▸ **What the exercise asks**
Repeat, exactly as written, the lines of the records below from the first through the line with "## Methionine degradation", but none past it.
** Material supplied follows **
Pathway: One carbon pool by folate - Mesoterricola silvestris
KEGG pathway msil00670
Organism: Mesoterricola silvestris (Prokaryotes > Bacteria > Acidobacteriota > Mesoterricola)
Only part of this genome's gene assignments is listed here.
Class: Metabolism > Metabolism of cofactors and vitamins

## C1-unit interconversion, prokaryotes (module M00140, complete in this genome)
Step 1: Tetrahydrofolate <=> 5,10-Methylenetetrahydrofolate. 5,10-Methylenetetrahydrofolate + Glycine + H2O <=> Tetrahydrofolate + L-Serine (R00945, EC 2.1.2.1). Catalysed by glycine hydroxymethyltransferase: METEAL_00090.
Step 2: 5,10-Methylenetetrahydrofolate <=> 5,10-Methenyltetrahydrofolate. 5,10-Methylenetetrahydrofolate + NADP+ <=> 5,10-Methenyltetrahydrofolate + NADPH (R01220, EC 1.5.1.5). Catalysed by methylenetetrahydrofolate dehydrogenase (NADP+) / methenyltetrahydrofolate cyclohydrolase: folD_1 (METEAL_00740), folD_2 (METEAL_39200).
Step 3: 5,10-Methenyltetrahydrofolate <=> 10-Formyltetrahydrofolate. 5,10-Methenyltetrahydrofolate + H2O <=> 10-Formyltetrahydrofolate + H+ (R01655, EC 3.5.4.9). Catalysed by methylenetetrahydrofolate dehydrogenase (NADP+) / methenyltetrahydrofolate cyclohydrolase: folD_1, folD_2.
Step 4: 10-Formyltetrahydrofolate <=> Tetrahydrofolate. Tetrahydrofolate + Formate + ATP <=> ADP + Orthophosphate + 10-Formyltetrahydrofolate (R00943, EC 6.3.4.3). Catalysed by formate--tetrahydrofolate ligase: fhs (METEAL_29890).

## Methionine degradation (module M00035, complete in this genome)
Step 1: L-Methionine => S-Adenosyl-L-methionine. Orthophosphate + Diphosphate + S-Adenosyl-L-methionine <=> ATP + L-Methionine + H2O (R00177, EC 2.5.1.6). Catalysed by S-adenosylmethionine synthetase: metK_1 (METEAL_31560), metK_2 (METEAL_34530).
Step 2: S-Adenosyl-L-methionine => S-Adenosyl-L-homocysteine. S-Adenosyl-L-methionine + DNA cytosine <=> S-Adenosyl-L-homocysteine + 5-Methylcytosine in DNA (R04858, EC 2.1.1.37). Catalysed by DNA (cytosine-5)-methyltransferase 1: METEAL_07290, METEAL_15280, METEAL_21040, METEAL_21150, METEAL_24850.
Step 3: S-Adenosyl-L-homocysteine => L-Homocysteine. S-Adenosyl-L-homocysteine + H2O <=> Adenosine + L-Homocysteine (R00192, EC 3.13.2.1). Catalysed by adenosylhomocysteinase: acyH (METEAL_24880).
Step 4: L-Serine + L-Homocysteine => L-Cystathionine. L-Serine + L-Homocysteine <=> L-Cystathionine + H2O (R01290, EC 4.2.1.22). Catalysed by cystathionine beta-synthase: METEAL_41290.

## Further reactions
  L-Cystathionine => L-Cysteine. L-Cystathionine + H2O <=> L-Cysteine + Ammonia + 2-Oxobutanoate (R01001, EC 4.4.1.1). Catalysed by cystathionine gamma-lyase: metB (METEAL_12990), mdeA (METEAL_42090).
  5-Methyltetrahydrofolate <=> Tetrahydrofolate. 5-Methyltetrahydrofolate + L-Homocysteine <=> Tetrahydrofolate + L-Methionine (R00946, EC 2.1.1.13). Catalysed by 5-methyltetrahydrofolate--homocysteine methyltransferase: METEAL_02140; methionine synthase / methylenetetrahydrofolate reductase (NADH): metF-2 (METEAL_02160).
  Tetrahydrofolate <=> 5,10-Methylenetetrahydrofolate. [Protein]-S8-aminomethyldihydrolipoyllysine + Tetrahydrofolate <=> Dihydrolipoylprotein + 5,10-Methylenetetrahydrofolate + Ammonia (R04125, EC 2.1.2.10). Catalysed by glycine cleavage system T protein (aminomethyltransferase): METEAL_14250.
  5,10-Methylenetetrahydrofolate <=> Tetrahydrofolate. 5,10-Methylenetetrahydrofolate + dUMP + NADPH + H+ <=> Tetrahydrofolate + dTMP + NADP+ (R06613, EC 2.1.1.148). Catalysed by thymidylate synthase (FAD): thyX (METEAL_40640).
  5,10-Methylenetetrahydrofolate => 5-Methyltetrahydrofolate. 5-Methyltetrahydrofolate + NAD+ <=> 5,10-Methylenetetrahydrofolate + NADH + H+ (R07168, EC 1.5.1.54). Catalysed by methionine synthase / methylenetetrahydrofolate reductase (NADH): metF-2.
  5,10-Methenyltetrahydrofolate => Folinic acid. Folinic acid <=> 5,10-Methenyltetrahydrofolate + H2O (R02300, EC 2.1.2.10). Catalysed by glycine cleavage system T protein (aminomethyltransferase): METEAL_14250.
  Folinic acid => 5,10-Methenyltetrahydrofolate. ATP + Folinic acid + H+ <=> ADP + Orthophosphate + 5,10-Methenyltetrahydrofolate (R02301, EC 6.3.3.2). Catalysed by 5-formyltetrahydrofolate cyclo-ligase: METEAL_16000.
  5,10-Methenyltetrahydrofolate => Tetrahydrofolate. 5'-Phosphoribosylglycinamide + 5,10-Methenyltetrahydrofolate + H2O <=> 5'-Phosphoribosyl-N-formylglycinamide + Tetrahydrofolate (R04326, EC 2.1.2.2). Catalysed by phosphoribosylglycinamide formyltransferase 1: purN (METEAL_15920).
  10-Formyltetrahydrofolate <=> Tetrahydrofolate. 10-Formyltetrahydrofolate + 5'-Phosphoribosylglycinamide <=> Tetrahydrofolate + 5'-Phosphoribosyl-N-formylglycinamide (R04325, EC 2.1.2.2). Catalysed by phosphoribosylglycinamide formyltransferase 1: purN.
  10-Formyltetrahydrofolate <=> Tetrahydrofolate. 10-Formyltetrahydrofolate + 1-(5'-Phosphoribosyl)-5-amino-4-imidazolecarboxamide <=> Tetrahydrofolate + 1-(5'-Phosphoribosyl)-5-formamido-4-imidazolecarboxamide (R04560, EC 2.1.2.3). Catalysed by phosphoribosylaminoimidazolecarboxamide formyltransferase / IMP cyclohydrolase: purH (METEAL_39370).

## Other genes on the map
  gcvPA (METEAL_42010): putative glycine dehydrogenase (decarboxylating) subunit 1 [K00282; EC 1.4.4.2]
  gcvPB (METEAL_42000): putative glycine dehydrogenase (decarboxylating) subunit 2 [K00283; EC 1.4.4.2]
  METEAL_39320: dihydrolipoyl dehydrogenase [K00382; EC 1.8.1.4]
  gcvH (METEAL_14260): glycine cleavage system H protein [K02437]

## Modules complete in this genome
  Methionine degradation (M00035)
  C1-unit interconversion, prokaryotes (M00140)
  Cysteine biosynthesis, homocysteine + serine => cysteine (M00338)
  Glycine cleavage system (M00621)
** End of Material supplied **
▸ **Answer box**
Pathway: One carbon pool by folate - Mesoterricola silvestris
KEGG pathway msil00670
Organism: Mesoterricola silvestris (Prokaryotes > Bacteria > Acidobacteriota > Mesoterricola)
Only part of this genome's gene assignments is listed here.
Class: Metabolism > Metabolism of cofactors and vitamins

## C1-unit interconversion, prokaryotes (module M00140, complete in this genome)
Step 1: Tetrahydrofolate <=> 5,10-Methylenetetrahydrofolate. 5,10-Methylenetetrahydrofolate + Glycine + H2O <=> Tetrahydrofolate + L-Serine (R00945, EC 2.1.2.1). Catalysed by glycine hydroxymethyltransferase: METEAL_00090.
Step 2: 5,10-Methylenetetrahydrofolate <=> 5,10-Methenyltetrahydrofolate. 5,10-Methylenetetrahydrofolate + NADP+ <=> 5,10-Methenyltetrahydrofolate + NADPH (R01220, EC 1.5.1.5). Catalysed by methylenetetrahydrofolate dehydrogenase (NADP+) / methenyltetrahydrofolate cyclohydrolase: folD_1 (METEAL_00740), folD_2 (METEAL_39200).
Step 3: 5,10-Methenyltetrahydrofolate <=> 10-Formyltetrahydrofolate. 5,10-Methenyltetrahydrofolate + H2O <=> 10-Formyltetrahydrofolate + H+ (R01655, EC 3.5.4.9). Catalysed by methylenetetrahydrofolate dehydrogenase (NADP+) / methenyltetrahydrofolate cyclohydrolase: folD_1, folD_2.
Step 4: 10-Formyltetrahydrofolate <=> Tetrahydrofolate. Tetrahydrofolate + Formate + ATP <=> ADP + Orthophosphate + 10-Formyltetrahydrofolate (R00943, EC 6.3.4.3). Catalysed by formate--tetrahydrofolate ligase: fhs (METEAL_29890).

## Methionine degradation (module M00035, complete in this genome)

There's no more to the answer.